Yesterday saw the publication of the Government's latest White Paper on skills policy, this time focusing on the role of further education (FE) colleges.

The media headlines are likely to be dominated by the Government's proposals that failing colleges may face a private sector takeover or that industry high-fliers will be encouraged to work in further education colleges.

However, more interesting is the Government's argument that FE colleges need a new "economic mission" and that this mission is at the heart of the FE sector. The Government also wants to see stronger links between jobs, adult training, regeneration and economic development in major cities, although it is not clear why this would not also be beneficial for County Durham. The White Paper is the Government's response to a report published at the end of last year by Sir Andrew Foster, former head of the Audit Commission, which argued that the nation's economic performance required a clear focus on skills.

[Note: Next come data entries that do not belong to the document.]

Procaine
Homo sapiens, Comparative Toxicogenomics Database, MeSH D011343

Procaine results in increased phosphorylation of protein:
- AKT1, ITPR1, MAPK1, MAPK3, PLCG1 (PMID 32061592)

Procaine results in increased expression of mRNA:
- ALPL, ESR1 (PMID 22083529)

Procaine results in decreased expression of protein:
- CDH5 (PMID 32061592)

Procaine results in increased activity of protein:
- NR1I2 (PMID 25455453)

Interactions in context:
- HRH1 protein affects the reaction [Procaine results in increased phosphorylation of AKT1 protein] (PMID 32061592)
- HRH1 protein affects the reaction [Procaine results in decreased expression of CDH5 protein] (PMID 32061592)
- CES2 protein results in increased hydrolysis of Procaine (PMID 15475733, 9300133)
- HRH1 protein affects the reaction [Procaine results in increased phosphorylation of ITPR1 protein] (PMID 32061592)
- HRH1 protein affects the reaction [Procaine results in increased phosphorylation of MAPK1 protein] (PMID 32061592)
- HRH1 protein affects the reaction [Procaine results in increased phosphorylation of MAPK3 protein] (PMID 32061592)
- HRH1 protein affects the reaction [Procaine results in increased phosphorylation of PLCG1 protein] (PMID 32061592)
- HRH1 protein affects the reaction [Procaine results in increased transport of fluorescein isothiocyanate bovine serum albumin] (PMID 32061592)
- HRH1 protein binds to Procaine (PMID 32061592)
- [HRH1 protein binds to Procaine] which results in increased import of Calcium (PMID 32061592)

Effects on cell and tissue processes:
- HRH1 protein affects the reaction [Procaine results in increased actin filament binding], in Human Umbilical Vein Endothelial Cells (PMID 32061592)
- Procaine results in increased actin filament binding, in Human Umbilical Vein Endothelial Cells (PMID 32061592)
- Procaine results in increased apoptotic process, in Nervous System, Cell Line, Tumor (PMID 19224816)
- HRH1 protein affects the reaction [Procaine results in increased calcium ion import], in Human Umbilical Vein Endothelial Cells (PMID 32061592)
- [HRH1 protein binds to Procaine] which results in increased calcium ion import, in HEK293 Cells, Intracellular Space (PMID 32061592)
- Procaine results in increased calcium ion import, in Human Umbilical Vein Endothelial Cells (PMID 32061592)
- Procaine results in decreased calcium-mediated signaling, in Nervous System, Cell Line, Tumor (PMID 19224816)
- HRH1 protein affects the reaction [Procaine affects establishment of endothelial barrier], in Human Umbilical Vein Endothelial Cells (PMID 32061592)
- Procaine affects establishment of endothelial barrier, in Human Umbilical Vein Endothelial Cells (PMID 32061592)
- Procaine affects positive regulation of cell differentiation, in HL-60 Cells (PMID 3180082)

While the White Paper contains numerous proposals that are important for the FE sector, this is the issue which is perhaps most salient in the North-East.

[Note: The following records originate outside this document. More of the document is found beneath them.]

# T-box(Leu) regulon

Organism: Lactobacillus plantarum WCFS1
Source: RegPrecise 3
Regulator type: RNA regulatory element
Size: 1 genes in 1 operons
Method: comparative genomics reconstruction; positions are relative to the first gene's start codon

Regulated operons:
- leuS. Element: TTACGACTCTGAGAA... at -348 (score 96.6). Genes: leuS (lp_1316): Leucyl-tRNA synthetase (EC 6.1.1.4).

Biological process: Amino acid metabolism
Effector: Leu-tRNA
Regulator family: RF00230
Regulog: T-box(Leu) - Lactobacillaceae
MNXR186460: reaction in the MetaNetX namespace

Reaction: (Z)-glucobrassicin (MNXM1370102) + Reduced flavin (MNXM728242) + O2 (MNXM735438) = 1-hydroxyglucobrassicin (MNXM164039) + Flavin (MNXM729101) + H2O (WATER)
Not balanced or not checked.
Compounds:
- (Z)-glucobrassicin (MNXM1370102; chebi:187898), C16H19N2O9S2, charge -1, SMILES O=S(=O)([O-])O/N=C(/CC1=CNC2=CC=CC=C12)S[C@@H]1O[C@H](CO)[C@@H](O)[C@H](O)[C@H]1O
- Reduced flavin (MNXM728242; seedM:cpd21035), C12H11N4O2*, charge 0, SMILES [*]N1C2=CC(C)=C(C)C=C2NC2C(=O)NC(=O)N=C21
- O2 (MNXM735438; chebi:15379), O2, charge 0, SMILES O=O
- 1-hydroxyglucobrassicin (MNXM164039; metacycM:CPD-19470), C16H19N2O10S2, charge -1, SMILES O=S(=O)([O-])O/N=C(/CC1=CN(O)C2=C1C=CC=C2)S[C@@H]1O[C@H](CO)[C@@H](O)[C@H](O)[C@H]1O
- Flavin (MNXM729101; seedM:cpd11630), C12H9N4O2*, charge 0, SMILES [*]N1C2=CC(C)=C(C)C=C2N=C2C(=O)NC(=O)N=C21
- H2O (WATER; mnx:WATER), H2O, charge 0, SMILES [H]O[H]

The same reaction in each source database:
- ModelSEED rxn45715: O2 + Glucobrassicin + Reduced flavin = H2O + H+ + Flavin + 1-hydroxyglucobrassicin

But this is not as straightforward an issue as many assume. One of the problems with the present adult skills policy has been the failure to appreciate the nuances of the impact of different types of qualifications. Skills can benefit the economy in a number of ways - they can help improve productivity (the rate at which a firm produces goods or services); they can help improve the employability of people who are out of work; and they are an important factor in improving an individual's earnings. But one point that is often overlooked in debates on this issue is that different elements of skills and training will have a different impact on each of these three objectives.

Academic research is beginning to paint a better picture of what impact specific qualifications have in the labour market. In brief, it would seem that there are high wage premiums for academic qualifications (degrees, A-level and higher GCSEs), professional qualifications, and many of the high and intermediate vocational qualifications. Worryingly, the evidence also seems to suggest that people with low-level National Vocational Qualifications (NVQs) are likely to have lower wages than those without NVQs.

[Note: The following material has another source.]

US3
Human herpesvirus 1, iPTMnet

Note: the organism is that of the substrates

Substrates (phosphorylation sites) (1):
- US3 (serine/threonine protein kinase US3): S147 (RLIMS-P); PMID 18417577, 19297494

In addition, while five good GCSEs and an NVQ level two may both be technically regarded as level two qualifications, they are treated substantially differently by employers - five good GCSEs are simply worth more than an NVQ level two.

Some NVQs at level two, however, attract positive returns from employers in the labour market.

For example, women in the health and social care sector or male plant and machine operatives (mostly in manufacturing) earn a wage premium from having an NVQ level two. However, it makes no difference in the hotel, catering or distribution industries. And if you have a level two NVQ and are in banking, insurance or the finance sector, on average, you will earn less than your colleagues without one.

This analysis raises difficult questions for policy-makers. How can we ensure that these subtleties are incorporated into the learning and skills sector?

One alternative is for the public sector to plan courses to assess what qualifications will matter to individuals or business and then provide the relevant courses. Such a system will necessitate a substantial bureaucracy and is unlikely to produce successful outcomes. Parts of the Government's adult skills policy to date could be characterised as relying on this planned approach.

However, the White Paper could herald a significant shift in policy. It contains a commitment to a decisive shift towards a system that is driven by the needs of service users. Despite the negative publicity following the failure of Individual Learning Accounts (ILAs) in 2001, the Government has decided to introduce a system of learning accounts for adult learners. These learning accounts will only initially apply to learners at level three, and will subsidise about two-thirds of these tuition fees. However, it recognises the fundamental point that individuals who make their own learning choices are more successful than those who have less choice.

This is long overdue. In the UK, most public funding of adult education and training follows the individual learner. For example, individuals who attend university choose the degree course they study and 16 to 19-year-olds similarly decide which course they wish to pursue if they stay in education in a school, a sixth form college or a further education college.

However, the situation is reversed for adult skills. Eighteen-year-olds are assumed to be able to make their own informed decisions in relation to higher education, but mature adults have been assumed unable to make their own informed decisions about further education and training.

The introduction of learning accounts would seem to be a welcome move by policy-makers to trusting adults to read the labour market and choose the course that best suits their individual characteristics. While we hear much debate about the importance of choice in public services, it is rarely applied to adult learners. But perhaps this is one area where more choice could result in better outcomes for all.